Carro Honda HR-V híbrido branco estacionado em garagem moderna com painel de carregamento elétrico.
Qualidades não faltam - o problema é que o preço não é uma delas.

A Honda trouxe eletrificação ao HR-V nesta terceira geração e, com isso, deixou o SUV compacto com uma - e apenas uma - opção de motorização híbrida. O resultado é um modelo que ganha novos argumentos em refinamento mecânico e em economia de combustível.

Ele não é o único SUV compacto eletrificado à venda, mas a mudança ajuda o HR-V a brigar melhor em um segmento com uma oferta simplesmente “absurda” - são mais de duas dezenas de opções e continuam chegando mais…

Além de passar a ser vendido somente como híbrido, o Honda HR-V de terceira geração também dá um salto claro no visual.

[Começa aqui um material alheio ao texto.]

Column: DataSheet_1.xlsx-Table_S3-Unnamed_9
Caption: CFX using the SensiFAST SYBR® No-ROX Kit (Meridian Biosciences) with the selected primers ( **Supplementary Table 1**)  Click here for additional data file
Genes (985): ABHD2 ABR ACACB ACKR5 ACOX1 ACOXL ACR ACRV1 ACTB ADA ADAM10 ADAMTS2 ADD2 ADGRL4 ADH1B ADRA1D ADRB1 AEBP1 AFF3 AGFG1 AGPS AK5 AKAP1 AKAP10 AKR1C1 AKT2 ALB ALG12 ALOX12 AMBP ANGPTL3 ANGPTL8 ANK1 ANKH ANKMY1 ANO2 ANO3 ANTXR1 ANXA10 ANXA6 APAF1 APBA2 APC2 APOBEC3G APOBR APOC1 AQP3 AQP9 ARC ARHGAP26 ARHGDIB ARMCX4 ARRB2 ARTN ASB4 ASCL2 ASIC4 ASPH ATAT1 ATN1 ATP4B ATP6V1A AZU1 B3GNT2 BAIAP3 BBLN BBOX1 BCAM BEND5 BICD2 BICDL1 BIN1 BIRC7 BLK BMP1 BMP15 BMP4 BMP5 BMP8A BMP8B BPY2 BRCC3 BRINP3 BRIP1 BTN3A3 C8G CA1 CA12 CABP1 CACNA1D CACNA1G CACNA1H CACNA1I CACNB1 CADM4 CALCB CALD1 CAMK4 CAPN3 CAPRIN1 CARD14 CASP1 CASP2 CAST CAV1 CAV2 CAVIN1 CBX4 CC2D1A CCDC144A CCDC28B CCL27 CCL5 CCN2 CCN6 CCNE2 CCNG2 CCNK CCNL2 CCR4 CCR7 CCR8 CCR9 CCT2 CD1E CD34 CD44 CD52 CD79A CD82 CDC25C CDC42 CDC42EP2 CDC42EP4 CDC5L CDCP1 CDH1 CDH18 CDHR5 CDIP1 CDK10 CDK13 CDK2 CDKN1C CDX1 CDX2 CEACAM1 CEACAM6 CEACAM7 CEBPE CELF3 CENPT CFAP69 CFAP70 CFB CFH CHD9 CHI3L1 CHN2 CHRNA3 CHRNA4 CHRNE CHST3 CLC CLCA4 CLIC2 CLTC CLTCL1 CNGB1 CNOT2 CNOT4 CNR1 CNTNAP2 COL14A1 COL19A1 COL21A1 COL7A1 COLEC12 CPNE7 CR1 CRABP2 CRAT CREB3L1 CSF3R CSH1 CSHL1 CST7 CT55 CUEDC1 CXCR4 CXCR5 CXXC4 CYB561 CYP11B2 CYP26A1 CYP2E1 CYP2F1 CYP3A43 CYP46A1 CYRIA CYRIB DBT DCAKD DDIT3 DDX28 DEFA4 DEFB1 DEFB126 DEPP1 DGCR6L DHPS DHX34 DIO2 DIRAS2 DIRAS3 DLG4 DLK1 DLX6 DNAJB4 DNALI1 DNASE2 DNASE2B DNM3 DOT1L DPF1 DRC11 DRD2 DSCC1 DTNA DTX3 DUSP10 DUSP6 EBP ECM1 EDA EDDM3A EDNRB EEF1AKMT2 EEF1D EFEMP1 EFHC2 EFNA5 EHD2 EHF EHMT2 EIF1 EIF2S3 ELL2 ELOA2 ENO1 ENPP2 EPAS1 ERAP2 ERBB4 ESR2 ETV1 ETV4 ETV5 EXOSC2 EYA1 EYA4 F9 FABP1 FAIM2 FAM110D FAM149A FARSA FAS FASLG FAT1 FBLN1 FBLN5 FBXL18 FCGR3B FGA FGF16 FGF18 FGF2 FGF5 FGFR2 FH FHL1 FHL2 FKBP15 FKBP4 FLNC FLOT1 FMO5 FN1 FNDC8 FOXI1 FOXJ1 FOXRED2 FRY FSHR FUT2 FXYD2 FZD5 FZR1 GABBR2 GABRA5 GABRD GADD45B GALK1 GALR1 GART GAS2 GAS6 GATM GBA3 GBP1 GCAT GCM2 GDF3 GGA2 GK GLIPR1 GLP1R GLUL GLYR1 GMPR GNAL GNAO1 GNAT3 GNG11 GNG3 GNG7 GP5 GP6 GPATCH4 GPC3 GPC5 GPER1 GPNMB GPR12 GPR183 GPR21 GPR31 GPR65 GREM1 GRIN1 GRIN2B GSDMD GSDME GTF2A1 GTPBP1 GUCA2A GUCA2B GUCY1B1 GULP1 GZMH HAP1 HEG1 HEMK1 HERC4 HES1 HFE HGF HHLA2 HIC2 HLA-B HLA-C HLA-G HMG20B HMGA2 HMHB1 HNRNPH1 HNRNPM HOXB5 HOXD1 HOXD13 HOXD9 HPCAL1 HPGD HPS1 HR HRH2 HSD11B1 HSF2 HSP90AA1 HSP90AB1 HSPA6 HSPD1 HTR1D HTR4 HYAL1 IDH3G IDS IFFO1 IFI27 IFI44 IFI6 IFIH1 IFIT1 IFNA5 IFNA7 IGFBP5 IGLL1 IL12A IL12B IL17RC IL18RAP IL19 IL2RA IL36A IL36R IL5 IL5RA INPP4A INSL6 INVS IPCEF1 IRAK3 IRF8 ITGA2B ITGA7 ITGA8 ITGB3 ITPR1 ITPR3 IZUMO4 JAK2 JPH3 JUND KANK3 KCNA4 KCND2 KCND3 KCNE1 KCNE4 KCNJ13 KCNJ6 KCNJ8 KCNK1 KEL KIAA0408 KIAA1549L KIF26B KIF5C KIFC3 KIR2DL2 KLF3 KLF9 KLHL1 KLHL3 KLK2 KLK3 KLRD1 KLRF1 KMT2B KMT2D KPLCE KRAS KRT20 KRT24 KRT6B KRT81 KRTAP1-3 KRTAP5-9 KSR1 KYNU LAMA2 LAMA4 LAMB1 LAMC3 LAMP5 LAPTM4B LARGE1 LCP1 LCP2 LHFPL6 LIFR LIG3 LILRB3 LIMK2 LMO2 LOXL2 LPA LRCH4 LRIG1 LRRC23 LRTM1 LSM4 LTB LTBP3 LYVE1 LYZ LYZL6 LZTS3 MACROH2A1 MAGEA12 MAGEA6 MAGI2 MALL MAN1A2 MAP1B MAP2K2 MAP3K7 MAP4K1 MAPK11 MAPK13 MAPRE2 MARCHF6 MAT1A MAX MBNL2 MBP MBTPS1 MBTPS2 MCF2 MCF2L MCF2L2 MCM3AP MCPH1 MCTP2 MDM2 MECR MED24 MED27 MEF2C MEGF8 MFAP5 MFSD6 MIA2 MILR1 MMP14 MMP16 MMP24 MMP25 MMP28 MMP3 MOCS1 MORN1 MPDU1 MRAS MRE11 MS4A2 MSH6 MSMB MST1 MTNR1B MUC3A MUC5AC MX1 MYL2 MYL4 MYLIP MYO15B MYRF MYT1 N4BP2L1 NAB2 NACAD NADK NAGA NAGLU NALF1 NAV3 NCAM1 NCKAP1L NDRG2 NEB NECTIN1 NFASC NFE2 NFIB NLRP2 NMT1 NOL12 NPAS3 NPHS1 NQO1 NR0B1 NR2E3 NR2F1 NR4A1 NR5A1 NR6A1 NRSN2 NRXN1 NSG1 NT5DC2 NTRK2 NTS NUCB1 NUP50 NUP62 NYNRIN OAS1 OGT OLFML3 OMD OPRL1 OR11A1 OR2H1 OSBPL3 P2RX1 P2RX6 P2RX7 P2RY13 P2RY6 P3H3 P4HB PAK3 PAK5 PARVB PATZ1 PAX3 PBXIP1 PCDH11X PCDHA10 PCDHGA8 PCDHGB6 PCNX2 PDC PDE10A PDE2A PDE4A PDE7B PDLIM7 PDSS2 PDX1 PEG3 PGD PGF PGRMC1 PHF3 PHF7 PICALM PIGC PIK3C2G PIK3CG PITX3 PIWIL1 PKIA PKLR PLA1A PLA2G5 PLAAT1 PLAC1 PLAT PLAU PLCB1 PLCH1 PLEK PLEKHH3 PLPPR3 PLXNA2 PLXNC1 PMEL PMP22 PNMT PNPLA2 POFUT2 POLM POPDC2 POU3F1 POU4F2 PPARA PPIF PPP1R14D PPP1R2 PPP1R3C PPP2R1B PPY PRDM11 PRDM13 PRDM5 PRDX2 PRKAA2 PRKACG PRKCB PRKCH PRKN PRL PROC PROP1 PRP4K PRRX2 PRSS12 PRSS8 PSAP PSEN1 PSG2 PSG6 PSORS1C1 PSORS1C2 PSTPIP1 PTCH2 PTGDS PTGER1 PTGER3 PTGFR PTGIS PTP4A3 PTPN11 PTPN22 PTPN7 PTPRB PTPRC PTPRCAP PTPRN2 PTPRR PVRIG PYGM PYGO1 RAB3B RAB40B RAB40C RALB RALGAPA1 RANGAP1 RAP1GAP RASGRP1 RBBP4 RBFOX2 RBP1 RBP3 RCN3 RELA RERE RET RGR RHBG RHEB RNASE1 RNASE4 RNF8 ROR1 RPL27A RPL35A RPL38 RPS11 RRAGD RREB1 RRP12 RS1 RSAD2 RUNX2 RXRB S100A1 S1PR1 SAFB SAMD4A SAP30 SCG3 SCN10A SCN2A SCN8A SCTR SDC3 SDHD SELPLG SENP7 SERPINA1 SERPINA5 SERPINB13 SERPINB4 SERPINB7 SERPINE1 SERPINF1 SETD1A SFTPB SGCD SHC2 SHOX SIAH2 SIGLEC1 SIM2 SIRPG SKAP2 SKI SLC12A4 SLC13A1 SLC13A3 SLC13A4 SLC16A1 SLC16A10 SLC17A1 SLC18A1 SLC19A3 SLC1A2 SLC1A6 SLC1A7 SLC20A2 SLC22A4 SLC22A6 SLC24A1 SLC25A1 SLC26A1 SLC26A3 SLC2A1 SLC30A10 SLC30A4 SLC30A6 SLC34A1 SLC35E3 SLC38A7 SLC3A2 SLC5A7 SLC6A11 SLC6A2 SLC7A8 SLC8A1 SLC9A2 SLCO1B1 SLCO5A1 SLFN12 SLITRK5 SMARCA1 SMARCA2 SMARCA4 SMC3 SMPD3 SMR3A SMR3B SNAP23 SNCA SOBP SOCS1 SOCS2 SOCS3 SORL1 SOX15 SOX2 SPAM1 SPART SPI1 SPIDR SPN SPP1 SPRR1B SPTBN2 SQLE SRSF1 SSTR3 SSX3 ST14 ST3GAL2 ST8SIA1 ST8SIA2 STAB1 STAP1 STAR STAT5A STC1 STIP1 STK3 STK38 STX11 SULF1 SULT1B1 SV2C SVEP1 SVIL SYCP1 SYN2 SYP SYT13 SYT17 SYT5 TADA2A TAF6L TAF9B TAL1 TARP TAS2R1 TBL1X TBR1 TBX10 TCF3 TCF4 TDO2 TDRD12 TEK TEX11 TFAP2B TFAP2C TFF3 TGFB1I1 TGM2 TGM4 THSD7A TK2 TKTL1 TLE6 TLX2 TM4SF1 TM7SF2 TMC6 TMED2 TMEM140 TMEM223 TMEM230 TMEM259 TMEM47 TMOD2 TNFAIP2 TNFRSF10B TNFRSF11B TNFRSF25 TNFSF18 TNFSF4 TNIK TNNT2 TNPO2 TPD52 TPH1 TPM2 TPSAB1 TRA2A TRAF1 TRAK1 TREH TREM2 TRIM14 TRIM23 TRIM3 TRIP10 TRO TRPC4 TRPC5 TRPC6 TRPM1 TSC2 TSC22D3 TSKS TSPAN3 TSPAN4 TSPY1 TTC38 TUBA4B TUBA8 TYMS U2AF2 UBE4B UCHL1 ULBP1 UNC45A UNC93A UPF3A URB1 USH1C USP2 USP22 UTY VAMP5 VDAC1 VDR VEGFA VGLL1 VIP VIPR2 VWA1 VWA7 WAPL WFDC1 WIF1 WIPF1 WNT4 WNT5B WNT7A WSB1 YBX3 ZBTB16 ZC3H15 ZCCHC14 ZCCHC4 ZEB2 ZFP36L1 ZKSCAN8 ZMYND11 ZNF157 ZNF174 ZNF214 ZNF215 ZNF280A ZNF287 ZNF343 ZNF556 ZNF667 ZNF721 ZNF749 ZNF771 ZNF780B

Saem o excesso de linhas e a falta de apelo; entra um desenho mais limpo, equilibrado e agradável - e, pessoalmente, funciona melhor ao vivo do que nas fotos.

Pelo que vimos, é uma percepção praticamente unânime na equipe da Razão Automóvel:

Mais bonito e com mais botões

A melhora por fora se repete por dentro. A cabine do Honda HR-V ficou mais gostosa de encarar no dia a dia e menos “confusa” do que a do modelo anterior. Há mais organização, coerência e harmonia e, nesta versão Lifestyle - a topo de linha -, o interior ainda ganha um painel bicolor e materiais mais agradáveis, que ajudam bastante na sensação de bem-estar a bordo.

Vale destacar a solidez do acabamento e o retorno dos controles físicos do ar-condicionado - que não existiam no antecessor - e que, na prática, são bem mais fáceis e intuitivos.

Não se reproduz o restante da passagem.